◆ **WHAT THIS TASK INVOLVES**
Using the records below, give again exactly the lines from the line that contains "1) Catechol => cis,cis-Muconate." through the line that contains "4) gamma-Oxalocrotonate =>", both ends included, and only those.

========

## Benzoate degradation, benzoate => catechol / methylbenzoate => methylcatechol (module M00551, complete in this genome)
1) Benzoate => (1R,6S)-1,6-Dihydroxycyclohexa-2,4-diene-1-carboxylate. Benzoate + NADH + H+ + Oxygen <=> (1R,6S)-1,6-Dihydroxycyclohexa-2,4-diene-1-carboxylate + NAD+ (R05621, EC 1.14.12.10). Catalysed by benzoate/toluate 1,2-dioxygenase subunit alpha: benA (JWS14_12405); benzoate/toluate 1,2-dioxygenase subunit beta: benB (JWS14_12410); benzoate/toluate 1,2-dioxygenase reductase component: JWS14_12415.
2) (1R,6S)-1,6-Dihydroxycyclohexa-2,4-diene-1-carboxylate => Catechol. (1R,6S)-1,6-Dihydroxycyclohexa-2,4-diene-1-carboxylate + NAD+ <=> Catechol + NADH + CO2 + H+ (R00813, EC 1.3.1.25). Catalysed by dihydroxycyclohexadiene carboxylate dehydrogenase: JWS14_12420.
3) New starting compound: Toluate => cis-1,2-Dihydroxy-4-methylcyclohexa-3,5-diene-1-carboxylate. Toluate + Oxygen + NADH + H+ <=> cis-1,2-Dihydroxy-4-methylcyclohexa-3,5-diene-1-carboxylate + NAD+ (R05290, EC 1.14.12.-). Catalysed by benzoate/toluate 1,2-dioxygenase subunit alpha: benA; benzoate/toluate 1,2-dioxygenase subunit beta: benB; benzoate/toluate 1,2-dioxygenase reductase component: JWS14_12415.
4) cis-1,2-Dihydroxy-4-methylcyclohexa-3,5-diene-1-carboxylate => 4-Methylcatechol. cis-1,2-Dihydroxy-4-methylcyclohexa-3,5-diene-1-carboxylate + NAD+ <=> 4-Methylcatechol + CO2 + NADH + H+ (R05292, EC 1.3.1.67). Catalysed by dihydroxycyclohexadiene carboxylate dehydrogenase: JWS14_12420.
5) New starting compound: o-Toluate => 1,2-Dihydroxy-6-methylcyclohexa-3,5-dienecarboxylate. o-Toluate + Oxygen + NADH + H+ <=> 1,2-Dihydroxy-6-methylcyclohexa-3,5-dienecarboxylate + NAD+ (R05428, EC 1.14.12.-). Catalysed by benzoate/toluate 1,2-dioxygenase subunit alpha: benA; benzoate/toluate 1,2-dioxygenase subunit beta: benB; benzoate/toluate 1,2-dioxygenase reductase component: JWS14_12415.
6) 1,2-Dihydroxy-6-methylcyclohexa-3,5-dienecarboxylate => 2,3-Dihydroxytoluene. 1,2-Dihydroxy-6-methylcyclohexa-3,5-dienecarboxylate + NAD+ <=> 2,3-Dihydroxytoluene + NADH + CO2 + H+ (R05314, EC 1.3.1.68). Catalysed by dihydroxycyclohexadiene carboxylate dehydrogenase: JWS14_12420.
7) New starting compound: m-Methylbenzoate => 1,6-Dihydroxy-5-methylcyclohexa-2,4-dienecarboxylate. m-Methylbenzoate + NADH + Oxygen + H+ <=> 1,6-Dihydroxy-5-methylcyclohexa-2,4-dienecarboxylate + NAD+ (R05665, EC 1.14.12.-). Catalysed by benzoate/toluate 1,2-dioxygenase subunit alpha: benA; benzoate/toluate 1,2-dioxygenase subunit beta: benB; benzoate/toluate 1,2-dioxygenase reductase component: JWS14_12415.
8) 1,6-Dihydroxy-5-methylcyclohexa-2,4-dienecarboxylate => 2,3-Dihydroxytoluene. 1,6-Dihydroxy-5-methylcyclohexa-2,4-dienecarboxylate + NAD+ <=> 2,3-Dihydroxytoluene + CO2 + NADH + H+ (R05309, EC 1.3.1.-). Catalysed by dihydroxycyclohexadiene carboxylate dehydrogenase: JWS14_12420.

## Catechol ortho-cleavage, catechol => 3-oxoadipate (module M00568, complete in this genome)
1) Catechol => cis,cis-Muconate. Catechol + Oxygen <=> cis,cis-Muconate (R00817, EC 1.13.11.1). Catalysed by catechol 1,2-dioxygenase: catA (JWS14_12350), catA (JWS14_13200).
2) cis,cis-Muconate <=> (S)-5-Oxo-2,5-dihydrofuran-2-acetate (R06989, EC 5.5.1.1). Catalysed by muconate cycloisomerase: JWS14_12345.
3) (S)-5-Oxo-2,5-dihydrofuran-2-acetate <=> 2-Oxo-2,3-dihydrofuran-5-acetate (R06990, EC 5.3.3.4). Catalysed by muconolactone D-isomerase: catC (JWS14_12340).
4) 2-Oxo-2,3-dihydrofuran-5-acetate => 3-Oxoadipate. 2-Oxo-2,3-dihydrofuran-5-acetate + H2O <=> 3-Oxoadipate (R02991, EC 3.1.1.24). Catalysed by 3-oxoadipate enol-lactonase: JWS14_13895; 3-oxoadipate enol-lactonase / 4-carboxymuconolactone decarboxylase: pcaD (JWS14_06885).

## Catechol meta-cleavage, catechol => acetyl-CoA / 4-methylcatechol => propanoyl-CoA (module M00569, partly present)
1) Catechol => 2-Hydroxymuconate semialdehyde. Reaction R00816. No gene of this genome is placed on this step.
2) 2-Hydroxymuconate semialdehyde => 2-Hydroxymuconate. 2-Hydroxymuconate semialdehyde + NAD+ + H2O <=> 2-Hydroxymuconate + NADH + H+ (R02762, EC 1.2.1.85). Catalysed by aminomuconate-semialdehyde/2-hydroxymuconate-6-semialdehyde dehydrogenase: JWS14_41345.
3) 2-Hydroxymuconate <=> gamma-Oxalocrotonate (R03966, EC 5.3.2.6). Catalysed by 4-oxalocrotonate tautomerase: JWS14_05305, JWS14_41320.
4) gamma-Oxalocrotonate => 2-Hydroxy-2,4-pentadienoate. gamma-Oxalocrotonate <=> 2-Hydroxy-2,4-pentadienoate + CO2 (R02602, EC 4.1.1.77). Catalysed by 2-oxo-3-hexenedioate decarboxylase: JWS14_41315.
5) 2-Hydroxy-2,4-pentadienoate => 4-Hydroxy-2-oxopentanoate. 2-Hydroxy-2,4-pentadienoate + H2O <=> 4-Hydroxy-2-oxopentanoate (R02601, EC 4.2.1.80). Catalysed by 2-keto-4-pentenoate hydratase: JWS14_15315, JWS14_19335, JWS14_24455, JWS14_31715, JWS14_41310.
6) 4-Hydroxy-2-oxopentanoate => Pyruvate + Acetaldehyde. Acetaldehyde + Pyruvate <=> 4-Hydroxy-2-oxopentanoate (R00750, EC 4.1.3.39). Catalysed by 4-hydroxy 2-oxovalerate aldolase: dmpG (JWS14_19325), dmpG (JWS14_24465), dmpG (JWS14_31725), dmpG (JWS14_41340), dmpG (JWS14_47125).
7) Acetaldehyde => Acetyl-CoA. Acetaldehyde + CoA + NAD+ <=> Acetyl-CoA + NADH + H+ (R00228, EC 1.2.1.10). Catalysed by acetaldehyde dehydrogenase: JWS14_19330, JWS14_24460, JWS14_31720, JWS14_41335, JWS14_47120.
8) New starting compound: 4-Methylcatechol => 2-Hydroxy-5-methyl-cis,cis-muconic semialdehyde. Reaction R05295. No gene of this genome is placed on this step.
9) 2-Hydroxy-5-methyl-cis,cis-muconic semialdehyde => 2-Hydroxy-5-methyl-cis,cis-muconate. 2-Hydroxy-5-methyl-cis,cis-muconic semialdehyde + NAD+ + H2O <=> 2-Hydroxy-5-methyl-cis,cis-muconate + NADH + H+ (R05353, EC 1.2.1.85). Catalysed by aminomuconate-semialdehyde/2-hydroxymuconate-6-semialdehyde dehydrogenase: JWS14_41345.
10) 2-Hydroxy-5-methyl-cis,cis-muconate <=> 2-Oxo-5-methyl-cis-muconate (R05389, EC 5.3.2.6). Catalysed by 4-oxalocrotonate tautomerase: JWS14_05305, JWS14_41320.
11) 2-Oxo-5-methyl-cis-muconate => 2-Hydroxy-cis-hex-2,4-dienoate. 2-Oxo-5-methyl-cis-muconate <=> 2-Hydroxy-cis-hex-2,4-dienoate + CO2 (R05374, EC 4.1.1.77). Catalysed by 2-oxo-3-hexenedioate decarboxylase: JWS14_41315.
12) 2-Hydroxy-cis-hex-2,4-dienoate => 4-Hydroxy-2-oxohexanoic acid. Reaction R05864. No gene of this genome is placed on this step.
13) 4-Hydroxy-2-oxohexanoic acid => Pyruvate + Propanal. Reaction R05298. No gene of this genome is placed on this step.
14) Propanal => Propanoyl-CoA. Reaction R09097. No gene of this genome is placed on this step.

========

◆ **RESULT BELOW**
1) Catechol => cis,cis-Muconate. Catechol + Oxygen <=> cis,cis-Muconate (R00817, EC 1.13.11.1). Catalysed by catechol 1,2-dioxygenase: catA (JWS14_12350), catA (JWS14_13200).
2) cis,cis-Muconate <=> (S)-5-Oxo-2,5-dihydrofuran-2-acetate (R06989, EC 5.5.1.1). Catalysed by muconate cycloisomerase: JWS14_12345.
3) (S)-5-Oxo-2,5-dihydrofuran-2-acetate <=> 2-Oxo-2,3-dihydrofuran-5-acetate (R06990, EC 5.3.3.4). Catalysed by muconolactone D-isomerase: catC (JWS14_12340).
4) 2-Oxo-2,3-dihydrofuran-5-acetate => 3-Oxoadipate. 2-Oxo-2,3-dihydrofuran-5-acetate + H2O <=> 3-Oxoadipate (R02991, EC 3.1.1.24). Catalysed by 3-oxoadipate enol-lactonase: JWS14_13895; 3-oxoadipate enol-lactonase / 4-carboxymuconolactone decarboxylase: pcaD (JWS14_06885).

## Catechol meta-cleavage, catechol => acetyl-CoA / 4-methylcatechol => propanoyl-CoA (module M00569, partly present)
1) Catechol => 2-Hydroxymuconate semialdehyde. Reaction R00816. No gene of this genome is placed on this step.
2) 2-Hydroxymuconate semialdehyde => 2-Hydroxymuconate. 2-Hydroxymuconate semialdehyde + NAD+ + H2O <=> 2-Hydroxymuconate + NADH + H+ (R02762, EC 1.2.1.85). Catalysed by aminomuconate-semialdehyde/2-hydroxymuconate-6-semialdehyde dehydrogenase: JWS14_41345.
3) 2-Hydroxymuconate <=> gamma-Oxalocrotonate (R03966, EC 5.3.2.6). Catalysed by 4-oxalocrotonate tautomerase: JWS14_05305, JWS14_41320.
4) gamma-Oxalocrotonate => 2-Hydroxy-2,4-pentadienoate. gamma-Oxalocrotonate <=> 2-Hydroxy-2,4-pentadienoate + CO2 (R02602, EC 4.1.1.77). Catalysed by 2-oxo-3-hexenedioate decarboxylase: JWS14_41315.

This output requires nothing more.